* [Exercise details] From the records below, set down exactly the lines starting with the line that contains "- Phosphatidylethanolamine ⇌" and going on through the line that contains "- 33 ATP + 26". Nothing else is wanted.

* [Records drawn from a dataset]

☆ ☆ ☆

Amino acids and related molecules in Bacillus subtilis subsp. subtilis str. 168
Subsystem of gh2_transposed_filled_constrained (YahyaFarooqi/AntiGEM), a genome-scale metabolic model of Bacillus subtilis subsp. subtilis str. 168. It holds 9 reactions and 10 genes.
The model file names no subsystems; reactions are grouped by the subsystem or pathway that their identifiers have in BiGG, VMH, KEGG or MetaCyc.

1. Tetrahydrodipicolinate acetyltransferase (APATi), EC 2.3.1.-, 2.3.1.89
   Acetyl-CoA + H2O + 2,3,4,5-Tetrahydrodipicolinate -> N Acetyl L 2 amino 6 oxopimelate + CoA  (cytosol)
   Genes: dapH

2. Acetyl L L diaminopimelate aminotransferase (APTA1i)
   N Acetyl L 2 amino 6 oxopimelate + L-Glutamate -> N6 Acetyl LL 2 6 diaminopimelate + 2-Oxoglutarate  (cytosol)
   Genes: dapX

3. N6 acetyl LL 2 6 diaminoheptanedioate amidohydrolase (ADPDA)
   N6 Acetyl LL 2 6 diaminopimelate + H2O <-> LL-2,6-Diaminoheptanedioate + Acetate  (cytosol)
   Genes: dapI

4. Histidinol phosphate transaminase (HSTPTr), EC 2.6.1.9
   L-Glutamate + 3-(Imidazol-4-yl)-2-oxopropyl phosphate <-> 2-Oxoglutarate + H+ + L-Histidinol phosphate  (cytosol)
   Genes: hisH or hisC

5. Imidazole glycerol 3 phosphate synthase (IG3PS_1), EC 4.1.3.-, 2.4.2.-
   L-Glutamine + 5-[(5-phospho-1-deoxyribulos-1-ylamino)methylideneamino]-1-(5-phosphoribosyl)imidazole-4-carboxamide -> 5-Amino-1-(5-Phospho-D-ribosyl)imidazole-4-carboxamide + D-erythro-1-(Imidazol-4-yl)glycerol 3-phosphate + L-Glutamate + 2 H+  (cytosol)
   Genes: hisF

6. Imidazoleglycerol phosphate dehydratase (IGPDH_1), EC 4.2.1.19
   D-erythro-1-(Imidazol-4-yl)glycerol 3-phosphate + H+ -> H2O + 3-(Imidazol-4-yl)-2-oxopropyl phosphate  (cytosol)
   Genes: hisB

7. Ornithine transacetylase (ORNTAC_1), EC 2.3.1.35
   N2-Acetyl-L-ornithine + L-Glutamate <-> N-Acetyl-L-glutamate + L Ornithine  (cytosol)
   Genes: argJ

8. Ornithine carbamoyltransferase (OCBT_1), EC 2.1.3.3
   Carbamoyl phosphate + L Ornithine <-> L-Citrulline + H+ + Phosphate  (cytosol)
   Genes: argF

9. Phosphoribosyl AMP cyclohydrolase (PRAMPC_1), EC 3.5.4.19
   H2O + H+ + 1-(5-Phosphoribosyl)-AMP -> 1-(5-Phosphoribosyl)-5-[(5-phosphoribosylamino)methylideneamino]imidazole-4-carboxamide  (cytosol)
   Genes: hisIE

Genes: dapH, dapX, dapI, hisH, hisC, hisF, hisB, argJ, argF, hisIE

☆ ☆ ☆

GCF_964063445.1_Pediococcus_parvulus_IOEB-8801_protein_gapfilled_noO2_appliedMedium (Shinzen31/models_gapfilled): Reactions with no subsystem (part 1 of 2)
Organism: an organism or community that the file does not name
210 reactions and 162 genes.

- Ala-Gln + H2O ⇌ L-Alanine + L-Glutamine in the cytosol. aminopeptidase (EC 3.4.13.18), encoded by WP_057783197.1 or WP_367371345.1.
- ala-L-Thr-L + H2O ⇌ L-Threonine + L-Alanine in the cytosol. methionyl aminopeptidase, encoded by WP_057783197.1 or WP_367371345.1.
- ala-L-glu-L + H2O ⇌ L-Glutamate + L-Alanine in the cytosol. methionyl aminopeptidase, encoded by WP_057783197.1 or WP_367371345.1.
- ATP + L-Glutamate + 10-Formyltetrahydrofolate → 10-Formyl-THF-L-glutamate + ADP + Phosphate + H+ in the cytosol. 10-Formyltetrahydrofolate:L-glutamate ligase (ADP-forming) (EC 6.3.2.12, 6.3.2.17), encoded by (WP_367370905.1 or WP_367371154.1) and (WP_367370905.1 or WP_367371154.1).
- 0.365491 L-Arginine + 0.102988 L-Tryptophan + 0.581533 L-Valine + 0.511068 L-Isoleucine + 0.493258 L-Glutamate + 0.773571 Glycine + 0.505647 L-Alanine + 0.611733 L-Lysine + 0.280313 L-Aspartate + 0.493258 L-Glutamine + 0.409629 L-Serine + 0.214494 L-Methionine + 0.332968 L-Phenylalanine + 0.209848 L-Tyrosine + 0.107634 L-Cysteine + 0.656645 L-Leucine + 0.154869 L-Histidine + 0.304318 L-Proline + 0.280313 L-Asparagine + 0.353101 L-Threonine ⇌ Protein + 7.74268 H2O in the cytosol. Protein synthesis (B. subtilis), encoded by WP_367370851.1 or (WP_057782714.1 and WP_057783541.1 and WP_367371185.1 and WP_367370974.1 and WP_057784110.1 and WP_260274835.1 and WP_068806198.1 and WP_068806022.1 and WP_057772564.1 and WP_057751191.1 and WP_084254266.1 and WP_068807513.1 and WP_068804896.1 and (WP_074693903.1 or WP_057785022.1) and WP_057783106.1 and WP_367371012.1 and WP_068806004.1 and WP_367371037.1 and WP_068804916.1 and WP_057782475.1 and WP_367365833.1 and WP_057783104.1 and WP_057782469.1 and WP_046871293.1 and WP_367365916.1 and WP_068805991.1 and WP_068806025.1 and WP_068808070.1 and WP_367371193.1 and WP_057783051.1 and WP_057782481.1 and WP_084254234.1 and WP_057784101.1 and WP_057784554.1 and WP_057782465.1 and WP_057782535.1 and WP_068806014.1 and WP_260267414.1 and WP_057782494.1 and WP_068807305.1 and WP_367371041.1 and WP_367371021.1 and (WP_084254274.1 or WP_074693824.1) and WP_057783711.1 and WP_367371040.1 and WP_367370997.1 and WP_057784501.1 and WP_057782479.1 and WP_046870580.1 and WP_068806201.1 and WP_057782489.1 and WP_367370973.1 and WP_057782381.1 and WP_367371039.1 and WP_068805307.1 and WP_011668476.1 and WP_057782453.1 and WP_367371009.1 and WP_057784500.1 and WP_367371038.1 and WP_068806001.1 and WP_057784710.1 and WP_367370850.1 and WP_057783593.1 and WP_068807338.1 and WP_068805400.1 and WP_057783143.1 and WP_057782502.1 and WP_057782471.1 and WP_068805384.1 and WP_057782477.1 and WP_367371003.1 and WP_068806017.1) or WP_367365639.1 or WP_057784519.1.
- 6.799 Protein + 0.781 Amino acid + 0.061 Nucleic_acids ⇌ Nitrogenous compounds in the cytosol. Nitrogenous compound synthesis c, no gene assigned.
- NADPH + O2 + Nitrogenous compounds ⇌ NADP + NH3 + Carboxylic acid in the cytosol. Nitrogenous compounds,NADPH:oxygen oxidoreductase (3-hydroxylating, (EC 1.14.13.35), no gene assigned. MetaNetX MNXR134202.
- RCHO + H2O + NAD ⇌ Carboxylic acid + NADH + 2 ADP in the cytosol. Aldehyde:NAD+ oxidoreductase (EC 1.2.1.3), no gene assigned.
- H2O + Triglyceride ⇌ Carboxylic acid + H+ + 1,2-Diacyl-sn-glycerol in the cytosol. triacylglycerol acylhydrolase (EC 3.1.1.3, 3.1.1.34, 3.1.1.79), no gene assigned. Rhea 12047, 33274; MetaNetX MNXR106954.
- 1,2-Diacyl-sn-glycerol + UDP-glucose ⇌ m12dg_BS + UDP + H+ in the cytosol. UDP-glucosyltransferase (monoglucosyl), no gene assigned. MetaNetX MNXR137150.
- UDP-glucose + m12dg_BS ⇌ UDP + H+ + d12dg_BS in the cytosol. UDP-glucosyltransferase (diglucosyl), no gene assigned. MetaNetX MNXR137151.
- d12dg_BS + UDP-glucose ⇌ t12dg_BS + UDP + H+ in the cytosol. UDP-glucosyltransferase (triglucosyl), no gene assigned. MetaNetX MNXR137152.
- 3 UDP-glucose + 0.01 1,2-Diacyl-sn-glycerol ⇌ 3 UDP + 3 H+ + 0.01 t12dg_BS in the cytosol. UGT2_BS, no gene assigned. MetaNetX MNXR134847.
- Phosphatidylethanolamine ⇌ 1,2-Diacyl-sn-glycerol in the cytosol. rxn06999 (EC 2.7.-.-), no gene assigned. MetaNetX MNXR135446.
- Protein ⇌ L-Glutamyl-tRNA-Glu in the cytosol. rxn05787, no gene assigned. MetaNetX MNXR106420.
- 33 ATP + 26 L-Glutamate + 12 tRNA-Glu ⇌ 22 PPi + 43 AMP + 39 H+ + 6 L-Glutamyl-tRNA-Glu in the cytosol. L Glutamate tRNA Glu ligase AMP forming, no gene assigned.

☆ ☆ ☆

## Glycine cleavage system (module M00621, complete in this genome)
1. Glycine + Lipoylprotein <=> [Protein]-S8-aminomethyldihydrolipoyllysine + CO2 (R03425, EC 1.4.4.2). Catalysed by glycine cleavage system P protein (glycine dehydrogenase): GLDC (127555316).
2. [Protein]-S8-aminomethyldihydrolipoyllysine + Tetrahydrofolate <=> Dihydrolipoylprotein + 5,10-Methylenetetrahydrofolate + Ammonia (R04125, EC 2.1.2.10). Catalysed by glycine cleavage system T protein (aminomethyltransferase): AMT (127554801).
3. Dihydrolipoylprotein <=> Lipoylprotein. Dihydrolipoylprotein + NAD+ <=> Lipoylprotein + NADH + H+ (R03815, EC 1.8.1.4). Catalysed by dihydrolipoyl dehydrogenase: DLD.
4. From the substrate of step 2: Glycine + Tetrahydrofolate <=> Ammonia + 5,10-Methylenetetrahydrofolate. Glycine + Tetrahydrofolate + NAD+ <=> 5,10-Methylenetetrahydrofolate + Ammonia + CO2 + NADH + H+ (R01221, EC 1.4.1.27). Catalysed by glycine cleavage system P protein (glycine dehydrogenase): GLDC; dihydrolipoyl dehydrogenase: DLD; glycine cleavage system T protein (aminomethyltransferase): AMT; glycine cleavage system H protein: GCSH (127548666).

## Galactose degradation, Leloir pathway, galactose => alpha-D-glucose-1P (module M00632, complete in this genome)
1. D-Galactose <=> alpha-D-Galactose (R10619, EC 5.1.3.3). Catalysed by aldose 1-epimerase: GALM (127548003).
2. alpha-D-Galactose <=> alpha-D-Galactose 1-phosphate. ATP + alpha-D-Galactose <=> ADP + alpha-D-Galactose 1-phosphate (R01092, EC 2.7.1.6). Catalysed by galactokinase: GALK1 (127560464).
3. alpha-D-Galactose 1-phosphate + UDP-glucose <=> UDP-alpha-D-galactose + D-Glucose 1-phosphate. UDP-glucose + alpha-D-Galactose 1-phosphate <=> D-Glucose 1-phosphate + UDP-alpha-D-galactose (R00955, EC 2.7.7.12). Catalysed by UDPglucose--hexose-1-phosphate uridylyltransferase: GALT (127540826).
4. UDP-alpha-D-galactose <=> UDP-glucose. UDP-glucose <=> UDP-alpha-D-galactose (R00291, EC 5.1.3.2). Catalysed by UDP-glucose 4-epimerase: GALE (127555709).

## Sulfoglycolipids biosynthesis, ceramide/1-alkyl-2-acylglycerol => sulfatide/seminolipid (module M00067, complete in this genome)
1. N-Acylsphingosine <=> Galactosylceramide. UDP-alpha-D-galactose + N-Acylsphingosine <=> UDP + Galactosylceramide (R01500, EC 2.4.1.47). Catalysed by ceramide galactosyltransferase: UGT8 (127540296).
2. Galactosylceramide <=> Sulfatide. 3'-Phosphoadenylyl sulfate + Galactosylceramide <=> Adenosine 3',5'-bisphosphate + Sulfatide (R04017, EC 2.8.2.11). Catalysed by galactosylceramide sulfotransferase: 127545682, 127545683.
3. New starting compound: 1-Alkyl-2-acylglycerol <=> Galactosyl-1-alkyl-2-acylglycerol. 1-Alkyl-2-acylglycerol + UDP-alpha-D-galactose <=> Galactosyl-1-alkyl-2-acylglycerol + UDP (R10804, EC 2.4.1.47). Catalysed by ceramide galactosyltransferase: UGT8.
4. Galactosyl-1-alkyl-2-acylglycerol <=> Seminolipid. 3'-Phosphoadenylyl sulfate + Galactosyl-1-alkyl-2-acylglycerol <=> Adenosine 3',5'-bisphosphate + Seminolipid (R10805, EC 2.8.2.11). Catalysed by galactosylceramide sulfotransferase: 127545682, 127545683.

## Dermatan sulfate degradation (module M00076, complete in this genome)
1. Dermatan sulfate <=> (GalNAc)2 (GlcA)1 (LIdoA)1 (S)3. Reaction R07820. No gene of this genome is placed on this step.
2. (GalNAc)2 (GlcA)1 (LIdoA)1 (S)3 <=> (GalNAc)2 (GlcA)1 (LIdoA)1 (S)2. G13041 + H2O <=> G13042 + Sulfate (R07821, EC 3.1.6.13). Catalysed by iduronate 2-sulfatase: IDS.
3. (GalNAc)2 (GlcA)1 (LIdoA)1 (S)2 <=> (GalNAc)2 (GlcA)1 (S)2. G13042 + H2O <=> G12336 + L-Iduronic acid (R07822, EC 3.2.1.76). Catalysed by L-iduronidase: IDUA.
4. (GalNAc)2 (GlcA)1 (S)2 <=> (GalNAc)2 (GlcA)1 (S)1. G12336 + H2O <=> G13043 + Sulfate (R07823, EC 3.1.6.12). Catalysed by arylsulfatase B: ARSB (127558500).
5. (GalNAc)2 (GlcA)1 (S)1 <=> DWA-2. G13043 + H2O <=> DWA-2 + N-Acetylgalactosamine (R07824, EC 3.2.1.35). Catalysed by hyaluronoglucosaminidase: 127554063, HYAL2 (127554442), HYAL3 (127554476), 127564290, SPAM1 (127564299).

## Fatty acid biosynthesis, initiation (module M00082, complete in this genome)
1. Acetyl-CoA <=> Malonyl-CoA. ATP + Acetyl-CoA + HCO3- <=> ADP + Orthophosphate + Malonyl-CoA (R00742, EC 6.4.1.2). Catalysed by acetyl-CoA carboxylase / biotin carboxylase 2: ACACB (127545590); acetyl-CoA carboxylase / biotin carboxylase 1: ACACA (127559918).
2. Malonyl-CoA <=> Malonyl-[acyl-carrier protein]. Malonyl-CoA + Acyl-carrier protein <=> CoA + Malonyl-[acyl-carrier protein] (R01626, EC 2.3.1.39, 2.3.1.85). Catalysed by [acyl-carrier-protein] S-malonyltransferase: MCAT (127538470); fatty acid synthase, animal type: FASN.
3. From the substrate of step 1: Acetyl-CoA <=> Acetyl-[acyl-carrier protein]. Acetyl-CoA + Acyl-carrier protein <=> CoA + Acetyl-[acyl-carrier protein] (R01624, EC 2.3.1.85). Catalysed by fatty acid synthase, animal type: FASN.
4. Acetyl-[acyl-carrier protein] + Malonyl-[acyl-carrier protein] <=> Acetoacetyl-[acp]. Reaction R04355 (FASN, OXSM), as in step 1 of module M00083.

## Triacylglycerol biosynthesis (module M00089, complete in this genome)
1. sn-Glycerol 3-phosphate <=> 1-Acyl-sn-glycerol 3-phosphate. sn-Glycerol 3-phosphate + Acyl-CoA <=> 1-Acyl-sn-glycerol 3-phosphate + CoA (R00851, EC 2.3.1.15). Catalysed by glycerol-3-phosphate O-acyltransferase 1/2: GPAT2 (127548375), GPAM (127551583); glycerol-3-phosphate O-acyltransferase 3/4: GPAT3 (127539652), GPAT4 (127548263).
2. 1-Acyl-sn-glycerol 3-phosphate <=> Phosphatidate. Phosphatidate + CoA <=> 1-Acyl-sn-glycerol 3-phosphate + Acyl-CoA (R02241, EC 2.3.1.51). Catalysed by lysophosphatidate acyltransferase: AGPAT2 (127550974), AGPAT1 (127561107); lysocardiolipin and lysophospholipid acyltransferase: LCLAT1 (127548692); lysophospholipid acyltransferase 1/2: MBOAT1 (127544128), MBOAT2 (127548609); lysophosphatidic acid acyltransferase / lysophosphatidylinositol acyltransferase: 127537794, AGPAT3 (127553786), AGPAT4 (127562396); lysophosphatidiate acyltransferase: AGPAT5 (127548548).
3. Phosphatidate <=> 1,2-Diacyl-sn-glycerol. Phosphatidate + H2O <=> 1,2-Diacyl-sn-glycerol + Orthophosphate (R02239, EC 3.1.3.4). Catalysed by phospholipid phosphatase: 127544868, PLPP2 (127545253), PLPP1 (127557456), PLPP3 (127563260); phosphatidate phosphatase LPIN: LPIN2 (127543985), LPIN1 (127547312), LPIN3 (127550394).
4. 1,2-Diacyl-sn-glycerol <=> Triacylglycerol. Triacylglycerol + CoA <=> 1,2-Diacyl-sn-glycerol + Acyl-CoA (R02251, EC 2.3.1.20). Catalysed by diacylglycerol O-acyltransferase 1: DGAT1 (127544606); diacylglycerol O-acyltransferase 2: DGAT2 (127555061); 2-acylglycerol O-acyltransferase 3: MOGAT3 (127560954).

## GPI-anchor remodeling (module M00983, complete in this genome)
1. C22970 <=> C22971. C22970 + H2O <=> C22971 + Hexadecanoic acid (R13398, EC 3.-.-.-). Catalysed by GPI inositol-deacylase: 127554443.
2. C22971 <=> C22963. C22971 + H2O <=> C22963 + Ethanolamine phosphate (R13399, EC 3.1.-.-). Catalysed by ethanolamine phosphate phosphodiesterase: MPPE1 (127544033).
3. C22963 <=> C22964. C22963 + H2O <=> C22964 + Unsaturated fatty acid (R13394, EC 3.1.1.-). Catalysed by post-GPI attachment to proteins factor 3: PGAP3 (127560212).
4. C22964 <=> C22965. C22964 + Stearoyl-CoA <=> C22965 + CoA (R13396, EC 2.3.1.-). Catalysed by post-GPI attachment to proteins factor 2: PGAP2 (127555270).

☆ ☆ ☆

* [Finished exercise]
- Phosphatidylethanolamine ⇌ 1,2-Diacyl-sn-glycerol in the cytosol. rxn06999 (EC 2.7.-.-), no gene assigned. MetaNetX MNXR135446.
- Protein ⇌ L-Glutamyl-tRNA-Glu in the cytosol. rxn05787, no gene assigned. MetaNetX MNXR106420.
- 33 ATP + 26 L-Glutamate + 12 tRNA-Glu ⇌ 22 PPi + 43 AMP + 39 H+ + 6 L-Glutamyl-tRNA-Glu in the cytosol. L Glutamate tRNA Glu ligase AMP forming, no gene assigned.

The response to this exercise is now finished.